## The problem:
Which lines in the entries below contain the string "stromelysin"? Show each of them in full.

## Data for the task:

Genes
HPGD (123793573): 15-hydroxyprostaglandin dehydrogenase [NAD(+)] isoform X1 [K00069; EC 1.1.1.141]
FUT8 (123800648): alpha-(1,6)-fucosyltransferase isoform X1 [K00717; EC 2.4.1.68]
123794053: neutrophil elastase-like [K01327; EC 3.4.21.37]
PLAT (123780311): tissue-type plasminogen activator [K01343; EC 3.4.21.68]
PLAU (123783022): urokinase-type plasminogen activator [K01348; EC 3.4.21.73]
123795665: granzyme B-like [K01353; EC 3.4.21.79]
123795689: LOW QUALITY PROTEIN: mast cell protease 1A-like [K01353; EC 3.4.21.79]
LOC123792353 (123792353): stromelysin-1-like [K01394; EC 3.4.24.17]
LOC123792355 (123792355): stromelysin-1 [K01394; EC 3.4.24.17]
MMP9 (123797065): matrix metalloproteinase-9 [K01403; EC 3.4.24.35]
WNT16 (123789562): protein Wnt-16 [K01558]
BAX (123776228): apoptosis regulator BAX isoform X1 [K02159]
BCL2A1 (123802457): bcl-2-related protein A1 [K02162]
CDK9 (123775731): cyclin-dependent kinase 9 [K02211; EC 2.7.11.22, 2.7.11.23]
NFKB1 (123788912): nuclear factor NF-kappa-B p105 subunit isoform X1 [K02580]
NGFR (123802878): tumor necrosis factor receptor superfamily member 16 [K02583]
PER2 (123790014): period circadian protein homolog 2 [K02633]
CD40 (123797062): tumor necrosis factor receptor superfamily member 5 isoform X1 [K03160]
TRAF1 (123788020): TNF receptor-associated factor 1 [K03172]
NTRK1 (123783398): high affinity nerve growth factor receptor isoform X1 [K03176; EC 2.7.10.1]
ETV7 (123779569): ETS translocation variant 6/7 [K03211]
ETV6 (123781789): ETS translocation variant 6/7 [K03211]
POLK (123800189): DNA polymerase kappa isoform X1 [K03511; EC 2.7.7.7]
PDGFA (123802515): platelet-derived growth factor subunit A isoform X1 [K04359]
ELK4 (123785675): ETS domain-containing protein Elk-4 [K04376]
MYC (123801908): myc proto-oncogene protein [K04377]
IL1R2 (123776050): interleukin-1 receptor type 2 isoform X1 [K04387]
TGFBR2 (123777686): TGF-beta receptor type-2 [K04388; EC 2.7.11.30]
CD14 (123790266): monocyte differentiation antigen CD14 isoform X1 [K04391]
GADD45G (123776460): growth arrest and DNA damage-inducible protein GADD45 gamma [K04402]
GADD45B (123793985): growth arrest and DNA damage-inducible protein GADD45 beta [K04402]
GADD45A (123795328): growth arrest and DNA damage-inducible protein GADD45 alpha [K04402]
TP53 (123792132): cellular tumor antigen p53 [K04451]
DDIT3 (123787214): DNA damage-inducible transcript 3 protein [K04452]
MAX (123800635): protein max isoform X1 [K04453]
MEF2C (123791493): myocyte-specific enhancer factor 2C isoform X1 [K04454]
BCL2L1 (123798690): bcl-2-like protein 1 [K04570]
NCOR1 (123779776): nuclear receptor corepressor 1 isoform X1 [K04650]
SMAD1 (123793242): mothers against decapentaplegic homolog 1 [K04676]
SP1 (123794698): transcription factor Sp1 [K04684]
ATM (123792533): serine-protein kinase ATM isoform X1 [K04728; EC 2.7.11.1]
RELA (123778302): transcription factor p65 [K04735]
IL3 (123790541): interleukin 3 [K04736]
IL2RB (123780861): LOW QUALITY PROTEIN: interleukin-2 receptor subunit beta [K05069]
IGF1R (123790797): insulin-like growth factor 1 receptor isoform X1 [K05087; EC 2.7.10.1]
CSF1R (123803628): macrophage colony-stimulating factor 1 receptor [K05090; EC 2.7.10.1]
FLT3 (123791950): receptor-type tyrosine-protein kinase FLT3 isoform X1 [K05092; EC 2.7.10.1]
FLT1 (123791948): vascular endothelial growth factor receptor 1 [K05096; EC 2.7.10.1]
MET (123789034): hepatocyte growth factor receptor isoform X1 [K05099; EC 2.7.10.1]
GRIA3 (123797198): LOW QUALITY PROTEIN: glutamate receptor 3 [K05199]
IL6 (123788681): interleukin-6 [K05405]
CD86 (123802090): T-lymphocyte activation antigen CD86 isoform X1 [K05413]
CSF2 (123790540): granulocyte-macrophage colony-stimulating factor [K05427]
IGF1 (123780774): insulin-like growth factor I isoform X1 [K05459]
PTK2 (123779697): focal adhesion kinase 1 isoform X1 [K05725; EC 2.7.10.2]
PTCRA (123797267): pre T-cell antigen receptor alpha [K06056]
HDAC1 (123782225): histone deacetylase 1 isoform X1 [K06067; EC 3.5.1.98]
HDAC2 (123792970): histone deacetylase 2 [K06067; EC 3.5.1.98]
ITGAM (123784682): integrin alpha-M isoform X1 [K06461]
FCGR1A (123779199): high affinity immunoglobulin gamma Fc receptor I isoform X1 [K06498]
PROM1 (123775815): prominin-1 isoform X1 [K06532]
TSPAN7 (123788321): tetraspanin-7 [K06571]
ITGB7 (123794706): integrin beta-7 [K06590]
CDKN2C (123793712): cyclin-dependent kinase 4 inhibitor C [K06622]
CDKN1B (123781751): cyclin-dependent kinase inhibitor 1B [K06624]
CDKN1A (123779575): cyclin-dependent kinase inhibitor 1 [K06625]
CCNA1 (123791767): cyclin-A1 [K06627]
CCNA2 (123793313): cyclin-A2 [K06627]
MDM2 (123787146): E3 ubiquitin-protein ligase Mdm2 isoform X1 [K06643; EC 2.3.2.27]
FOXO1 (123791891): LOW QUALITY PROTEIN: forkhead box protein O1 [K07201]
HHEX (123800360): homeobox protein HEX [K08024]
RUNX1 (123784224): runt-related transcription factor 1 isoform X1 [K08367]
RXRA (123775752): retinoic acid receptor RXR-alpha isoform X1 [K08524]
RXRB (123790933): retinoic acid receptor RXR-beta isoform X1 [K08525]
RXRG (123800144): retinoic acid receptor RXR-gamma isoform X1 [K08526]
RARA (123781944): retinoic acid receptor alpha isoform X1 [K08527]
PPARG (123801980): peroxisome proliferator-activated receptor gamma isoform X1 [K08530]
NR4A3 (123781270): nuclear receptor subfamily 4 group A member 3 [K08559]
CDK14 (123789305): cyclin-dependent kinase 14 isoform X1 [K08821; EC 2.7.11.22]
BMP2K (123789484): BMP-2-inducible protein kinase [K08854; EC 2.7.11.1]
MAF (123791424): transcription factor Maf [K09035]
ATF1 (123794749): cyclic AMP-dependent transcription factor ATF-1 isoform X1 [K09053]
CEBPA (123791396): CCAAT/enhancer-binding protein alpha [K09055]
TCF3 (123794009): transcription factor E2-alpha isoform X1 [K09063]
TFE3 (123797175): LOW QUALITY PROTEIN: transcription factor E3 [K09105]
MYCN (123798622): N-myc proto-oncogene protein [K09109]
KMT2A (123792623): histone-lysine N-methyltransferase 2A isoform X1 [K09186; EC 2.1.1.354]
WT1 (123799448): Wilms tumor protein 1 [K09234]
REL (123785956): proto-oncogene c-Rel isoform X1 [K09254]
RUNX2 (123795112): runt-related transcription factor 2 [K09278]
HMGA2 (123787163): high mobility group protein HMGI-C [K09283]
PAX8 (123799735): paired box protein Pax-8 isoform X1 [K09293]
ZEB1 (123784883): zinc finger homeobox protein 1 [K09299]
TLX1 (123795835): T-cell leukemia homeobox protein 1 [K09340]
PBX1 (123800145): pre-B-cell leukemia transcription factor 1 [K09355]
PAX3 (123778113): paired box protein 3/7 [K09381]
PAX7 (123782242): paired box protein 3/7 [K09381]
PAX5 (123781185): paired box protein 5 [K09383]
ETV1 (123789218): ets translocation variant 1 [K09431]
ERG (123802631): transcriptional regulator ERG [K09435]
FLI1 (123783194): friend leukemia integration 1 transcription factor [K09436]
FEV (123779478): ETS oncogene family protein FEV [K09437]
SPI1 (123785023): transcription factor PU.1 isoform X1 [K09438]
MITF (123799137): microphthalmia-associated transcription factor isoform X1 [K09455]
TMPRSS2 (123802639): transmembrane protease serine 2 [K09633; EC 3.4.21.122]
CXCL8 (123789115): interleukin-8 [K10030]
CEBPB (123775943): CCAAT/enhancer-binding protein beta [K10048]
CEBPE (123795678): CCAAT/enhancer binding protein (C/EBP), epsilon [K10051]
RUNX1T1 (123797890): protein CBFA2T1 isoform X1 [K10053]
PML (123790696): protein PML isoform X1 [K10054; EC 2.3.2.-]
ZBTB16 (123792584): LOW QUALITY PROTEIN: zinc finger and BTB domain-containing protein 16 [K10055]
JUP (123781852): junction plakoglobin [K10056]
IGFBP3 (123789482): insulin-like growth factor-binding protein 3 [K10138]
DDB2 (123785020): DNA damage-binding protein 2 isoform X1 [K10140]
CCND2 (123781570): G1/S-specific cyclin-D2 [K10151]
ZBTB17 (123777799): zinc finger and BTB domain-containing protein 17 isoform X1 [K10500]
MPO (123777005): myeloperoxidase [K10789; EC 1.11.2.2]
123779223: histone H3 [K11253]
123779227: histone H3-like centromeric protein CSE4 [K11253]
123789706: histone H3.3C-like [K11253]
H3-3A (123791793): histone H3.3A isoform X1 [K11253]
123794147: histone H3.1-like [K11253]
123794175: histone H3.1 [K11253]
123794199: histone H3.1 [K11253]
123794212: uncharacterized protein LOC123794212 [K11253]
123794213: histone H3.1 [K11253]
123794215: histone H3.1 [K11253]
123794236: uncharacterized protein LOC123794236 [K11253]
H3-4 (123796493): histone H3.1 [K11253]
H3-3B (123803075): histone H3.3A [K11253]
SUPT3H (123795138): transcription initiation protein SPT3 homolog isoform X1 [K11313]
NSD2 (123777858): LOW QUALITY PROTEIN: histone-lysine N-methyltransferase NSD2 [K11424; EC 2.1.1.357]
DOT1L (123793993): LOW QUALITY PROTEIN: histone-lysine N-methyltransferase, H3 lysine-79 specific [K11427; EC 2.1.1.360]
KDM6A (123802284): lysine-specific demethylase 6A isoform X1 [K11447; EC 1.14.11.68]
LOC123803731 (123803731): lysine-specific demethylase 6A-like [K11447; EC 1.14.11.68]
JMJD1C (123782951): probable JmjC domain-containing histone demethylation protein 2C isoform X1 [K11449; EC 1.14.11.-]
BMI1 (123785461): polycomb complex protein BMI-1 [K11459]
SIN3A (123790664): paired amphipathic helix protein Sin3a [K11644]
DDX5 (123803237): probable ATP-dependent RNA helicase DDX5 [K12823; EC 5.6.2.7]
FUS (123784679): RNA-binding protein FUS [K13098]
PRCC (123783424): proline-rich protein PRCC [K13105]
EWSR1 (123788142): RNA-binding protein EWS isoform X1 [K13209]
123789148: LOW QUALITY PROTEIN: RNA-binding protein EWS-like [K13209]
BAK1 (123790912): bcl-2 homologous antagonist/killer [K14021]
NFKBIZ (123784095): NF-kappa-B inhibitor zeta [K14242]
TAF15 (123776875): TATA-binding protein-associated factor 2N [K14651]
MEN1 (123778292): menin isoform X1 [K14970]
AFF1 (123788194): AF4/FMR2 family member 1 [K15184]
MLLT1 (123778995): protein ENL isoform X1 [K15187]
MLLT3 (123781080): protein AF-9 isoform X1 [K15187]
CCNT2 (123782744): cyclin T [K15188]
CCNT1 (123794796): cyclin T [K15188]
SLC45A3 (123785674): solute carrier family 45 member 3 [K15379]
ARNT2 (123802436): aryl hydrocarbon receptor nuclear translocator 2 isoform X1 [K15589]
ETV4 (123803214): ets translocation variant 4 [K15592]
ETV5 (123778941): ets translocation variant 5 [K15593]
LYL1 (123777699): protein lyl-1 [K15604]
KLF3 (123804273): krueppel-like factor 3 [K15605]
TLX3 (123788635): T-cell leukemia homeobox protein 3 [K15607]
PBX3 (123787967): pre-B-cell leukemia transcription factor 3 [K15610]
LMO2 (123799435): rhombotin-2 [K15612]
MEIS1 (123786002): homeobox protein Meis1 [K15613]
SIX1 (123800702): homeobox protein SIX1 [K15614]
SIX4 (123800675): homeobox protein SIX4 [K15615]
EYA1 (123800475): eyes absent homolog 1 isoform X1 [K15616; EC 3.1.3.48]
LDB1 (123795896): LIM domain-binding protein 1 [K15617]
BCL6 (123801290): B-cell lymphoma 6 protein [K15618]
SPINT1 (123775521): Kunitz-type protease inhibitor 1 [K15619]
BAIAP3 (123783736): BAI1-associated protein 3 [K15621]
MLF1 (123801645): myeloid leukemia factor 1 [K15622]
SS18 (123781982): protein SSXT isoform X1 [K15623]
SS18L1 (123790705): calcium-responsive transactivator isoform X1 [K15623]
123787939: protein SSX [K15624]
NUPR1 (123784595): nuclear protein 1 [K15626]
ASPSCR1 (123777959): tether containing UBX domain for GLUT4 [K15627]
123792498: baculoviral IAP repeat-containing protein 2/3 [K16060]
BIRC2 (123792499): baculoviral IAP repeat-containing protein 2 [K16060]
HOXA10 (123789135): homrobox protein Hox-A10 [K17443]
ID2 (123778562): DNA-binding protein inhibitor ID-2 [K17693]
DUSP6 (123780582): dual specificity protein phosphatase 6 [K21946; EC 3.1.3.16, 3.1.3.48]
HOXA9 (123789136): homeobox protein Hox-A9 [K21950]
HOXA11 (123789133): homeobox protein Hox-A11 [K21951]
BCL11B (123778184): B-cell lymphoma/leukemia 11B [K22046]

## Reply:
LOC123792353 (123792353): stromelysin-1-like [K01394; EC 3.4.24.17]
LOC123792355 (123792355): stromelysin-1 [K01394; EC 3.4.24.17]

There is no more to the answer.